Reproduce precisely the lines of the listing below, starting with the line that contains "[Houde 1990] Houde, R.L.;" and stopping after the line that contains "Relations of Homo"; include nothing else.

_ _ _ _ _

Reaction: ITP + oxaloacetate = IDP + CO2 + phosphoenolpyruvate
Mass and charge balanced.
Compounds:
- ITP (MNXM1103428; chebi:61402), C10H11N4O14P3, charge -4, SMILES O=C1NC=NC2=C1N=CN2[C@@H]1O[C@H](COP(=O)([O-])OP(=O)([O-])OP(=O)([O-])[O-])[C@@H](O)[C@H]1O
- oxaloacetate (MNXM46; chebi:16452), C4H2O5, charge -2, SMILES O=C([O-])CC(=O)C(=O)[O-]
- IDP (MNXM1104559; chebi:58280), C10H11N4O11P2, charge -3, SMILES O=C1NC=NC2=C1N=CN2[C@@H]1O[C@H](COP(=O)([O-])OP(=O)([O-])[O-])[C@@H](O)[C@H]1O
- CO2 (MNXM13; chebi:16526), CO2, charge 0, SMILES O=C=O
- phosphoenolpyruvate (MNXM73; chebi:58702), C3H2O6P, charge -3, SMILES C=C(OP(=O)([O-])[O-])C(=O)[O-]

The same reaction in each source database:
- BiGG: CO2 CO2 + IDP C10H11N4O11P2 + Phosphoenolpyruvate = ITP C10H11N4O14P3 + Oxaloacetate
- KEGG: ITP + Oxaloacetate <=> IDP + Phosphoenolpyruvate + CO2
- MetaCyc: oxaloacetate + ITP <=> CO2 + phosphoenolpyruvate + IDP
- Rhea: ITP + oxaloacetate = IDP + phosphoenolpyruvate + CO2
- SABIO-RK: ITP + Oxaloacetate = Phosphoenolpyruvate + CO2 + IDP
- ModelSEED: Oxaloacetate + ITP = CO2 + Phosphoenolpyruvate + IDP
- VMH: Oxaloacetate + ITP(3-) => Carbon dioxide + Phosphoenolpyruvate + IDP(3-)

Names: ITP:oxaloacetate carboxy-lyase (adding ITP; phosphoenolpyruvate-forming); ITP:oxaloacetate carboxy-lyase (transphosphorylating); ITP:oxaloacetate carboxy-lyase (adding ITP; R00726; phosphoenolpyruvate-forming); phosphoenolpyruvate carboxykinase (GTP); phosphoenolpyruvate carboxykinase (ATP)
EC numbers: 4.1.1.32 (phosphoenolpyruvate carboxykinase (GTP)); 4.1.1.49 (phosphoenolpyruvate carboxykinase (ATP))
Source identifiers: BiGG ITPOXAL, KEGG R00726, MetaCyc RXN-12481, Rhea 64864, SABIO-RK 583, ModelSEED rxn00519, VMH OAACL, VMH OAACLi
MetaNetX MNXR189929
- 2.2 mM for myo-inositol hexakisphosphate (phytase IC); Cucurbita maxima [Goel 1979b]
- 2.3 mM for D-glucose 6-phosphate; Corylus avellana [Andriotis 2003]
- 2.4 mM for myo-inositol hexakisphosphate; Glycine max [Sutardy; Buckle 1986]
- 2.4 mM for phosphate; Corylus avellana [Andriotis 2003]
- 2.505 mM for phytate (mutant enzyme R122E); Bacillus amyloliquefaciens [Oh 2001]
- 2.8 mM for myo-inositol hexakisphosphate (phytase IB); Cucurbita maxima [Goel 1979b]
- 2.84 mM for myo-inositol hexakisphosphate (pH 5.5); Aspergillus fumigatus [Rodriguez 2000]
- 3.046 mM for phytate (mutant enzyme R122K); Bacillus amyloliquefaciens [Oh 2001]
- 3.3 mM for Polyphosphate; Glycine max [Hegeman 2001]
- 3.542 mM for phytate (mutant enzyme D258A); Bacillus amyloliquefaciens [Oh 2001]
- 4.3 mM for 4-nitrophenyl phosphate; Glycine max [Hegeman 2001]
- 4.5 mM for myo-inositol hexakisphosphate (phytase ID); Cucurbita maxima [Goel 1979b]
- 4.72 mM for myo-inositol hexakisphosphate (wild type enzyme, in 0.2 M glycine-HCl, at pH 2.5); Aspergillus niger [Weaver 2007]
- 4.79 mM for myo-inositol hexakisphosphate (mutant enzyme E272Q, in 0.2 M glycine-HCl, at pH 2.5); Aspergillus niger [Weaver 2007]
- 6.7 mM for myo-inositol hexakisphosphate (phytase IA); Cucurbita maxima [Goel 1979b]
- 7.78 mM for p-nitrophenyl phosphate; Escherichia coli [Greiner 1993]
- 8.661 mM for phytate (mutant enzyme Y159A); Bacillus amyloliquefaciens [Oh 2001]

References:
[Maiti 1974] Maiti, I.B.; Majumder, A.L.; Biswas, B.B. Purification and mode of action of phytase from Phaseolus aureus (1974), Phytochemistry, 13, 1047-1051.
[Hubel 1996] Hubel, F.; Beck, E. Maize root phytase. Purification, characterization, and localization of enzyme activity and its putative substrate (1996), Plant Physiol., 112, 1429-1436.
[Greiner 1998] Greiner, R.; Konietzny, U.; Jany, K.D. Purification and properties of a phytase from rye (1998), J. Food Biochem., 22, 143-161.
[Greiner 1999] Greiner, R.; Alminger, M.L. Purification and characterization of a phytate-degrading enzyme from germinated oat (Avena sativa) (1999), J. Sci. Food Agric., 79, 1453-1460.
[Greiner 1993] Greiner, R.; Konietzny, U.; Jany, K.D. Purification and characterization of two phytases from Escherichia coli (1993), Arch. Biochem. Biophys., 303, 107-113.
[Houde 1990] Houde, R.L.; Alli, I.; Kermasha, S. Purification and characterization of Canola seed (Brassica sp.) phytase (1990), J. Food Biochem., 14, 331-351.
[Goel 1979b] Goel, M.; Sharma, C.B. Multiple forms of phytases in germinating cotyledons of Cucurbita maxima (1979), Phytochemistry, 18, 1939-1942.
[Sutardy; Buckle 1986] Sutardy; Buckle, K.A. The characteristics of soybean phytase (1986), J. Food Biochem., 10, 197-216.
[Eskin 1987] Eskin, N.A.M.; Johnson, S. Isolation and partial purification of phytase from Vicia faba minor (1987), Food Chem., 26, 149-155.
[Kim 1987] Kim, H.; Eskin, N.A.M. Canola phytase: Isolation and characterization (1987), J. Food Sci., 52, 1353-1354.
[Scott 1986] Scott, J.J.; Loewus, F.A. A calcium-activated phytase from pollen of Lilium longiflorum (1986), Plant Physiol., 82, 333-335.
Mir133b (MGI:MGI:3618720)
Organism: Mus musculus
Type: Gene Ontology causal activity model

Annotated activities:
- Mir133b acts causally upstream of or within positive regulation of gene expression [genetic interaction: PMID 22000014]
- Mir133b acts causally upstream of or within response to bacterium [expression pattern: PMID 24205035]
- Mir133b acts causally upstream of or within response to oxygen levels [direct assay: PMID 19188439]
- Mir133b acts causally upstream of or within negative regulation of neuron maturation [direct assay: PMID 17656374]
Other statements:
- Mir133b (located in axon) [direct assay: PMID 17656374]
Relations of Homo sapiens SMARCAL1 in Comparative Toxicogenomics Database, through Pathway Commons
Pathway Commons computed the links between genes from records about chemicals. Many just mean that two genes share a chemical or a treatment in the cited papers.

SMARCAL1 is affected by (+)-catechin [PMID 24763279]; (-)-epigallocatechin 3-gallate [PMID 22079256]; 2-methylcholine [PMID 21179406]; 5-aza-2'-deoxycytidine [PMID 23300844]; CGP 52608 [PMID 28238834]; FR900359 [PMID 37730182]; N(alpha)-methyl-L-tryptophan [PMID 31054353]; Resveratrol [PMID 23557933]; benzo[a]pyrene [PMID 27901495]; caffeine [PMID 35688186]; cisplatin [PMID 23300844]; copper(II) sulfate [PMID 19549813]; cyclosporin A [PMID 20106945]; fulvestrant [PMID 31601247]; geraniol [PMID 27683099]; ivermectin [PMID 32959892]; lead(0) [PMID 28903495]; paracetamol [PMID 21420995, 33387578]; potassium chromate [PMID 22079256]; temozolomide [PMID 31758290].
SMARCAL1 is in a complex with RORA.
MNXR197046: reaction in the MetaNetX namespace

Reaction: 6-deoxycathasterone + Acceptor = a reduced two electron carrier + (22S,24R)-22-hydroxy-5alpha-ergostan-3-one
Not balanced or not checked.
Compounds:
- 6-deoxycathasterone (MNXM1371645; chebi:20714), C28H50O2, charge 0, SMILES CC(C)[C@H](C)C[C@H](O)[C@@H](C)[C@H]1CC[C@H]2[C@@H]3CC[C@H]4C[C@@H](O)CC[C@]4(C)[C@H]3CC[C@]12C
- Acceptor (MNXM8975; keggC:C00028)
- a reduced two electron carrier (MNXM36; metacycM:Donor-H2), H4*, charge 0, SMILES [H][*]([H])([H])[H]
- (22S,24R)-22-hydroxy-5alpha-ergostan-3-one (MNXM730419; chebi:59411), C28H48O2, charge 0, SMILES CC(C)[C@H](C)C[C@H](O)[C@@H](C)[C@H]1CC[C@H]2[C@@H]3CC[C@H]4CC(=O)CC[C@]4(C)[C@H]3CC[C@]12C

The same reaction in each source database:
- ModelSEED rxn43796: 6-Deoxocathasterone + Acceptor = 22alpha-Hydroxy-5alpha-campestan-3-one + Donor-H2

_ _ _ _ _

- [Solution to the problem]:
[Houde 1990] Houde, R.L.; Alli, I.; Kermasha, S. Purification and characterization of Canola seed (Brassica sp.) phytase (1990), J. Food Biochem., 14, 331-351.
[Goel 1979b] Goel, M.; Sharma, C.B. Multiple forms of phytases in germinating cotyledons of Cucurbita maxima (1979), Phytochemistry, 18, 1939-1942.
[Sutardy; Buckle 1986] Sutardy; Buckle, K.A. The characteristics of soybean phytase (1986), J. Food Biochem., 10, 197-216.
[Eskin 1987] Eskin, N.A.M.; Johnson, S. Isolation and partial purification of phytase from Vicia faba minor (1987), Food Chem., 26, 149-155.
[Kim 1987] Kim, H.; Eskin, N.A.M. Canola phytase: Isolation and characterization (1987), J. Food Sci., 52, 1353-1354.
[Scott 1986] Scott, J.J.; Loewus, F.A. A calcium-activated phytase from pollen of Lilium longiflorum (1986), Plant Physiol., 82, 333-335.
Mir133b (MGI:MGI:3618720)
Organism: Mus musculus
Type: Gene Ontology causal activity model

Annotated activities:
- Mir133b acts causally upstream of or within positive regulation of gene expression [genetic interaction: PMID 22000014]
- Mir133b acts causally upstream of or within response to bacterium [expression pattern: PMID 24205035]
- Mir133b acts causally upstream of or within response to oxygen levels [direct assay: PMID 19188439]
- Mir133b acts causally upstream of or within negative regulation of neuron maturation [direct assay: PMID 17656374]
Other statements:
- Mir133b (located in axon) [direct assay: PMID 17656374]
Relations of Homo sapiens SMARCAL1 in Comparative Toxicogenomics Database, through Pathway Commons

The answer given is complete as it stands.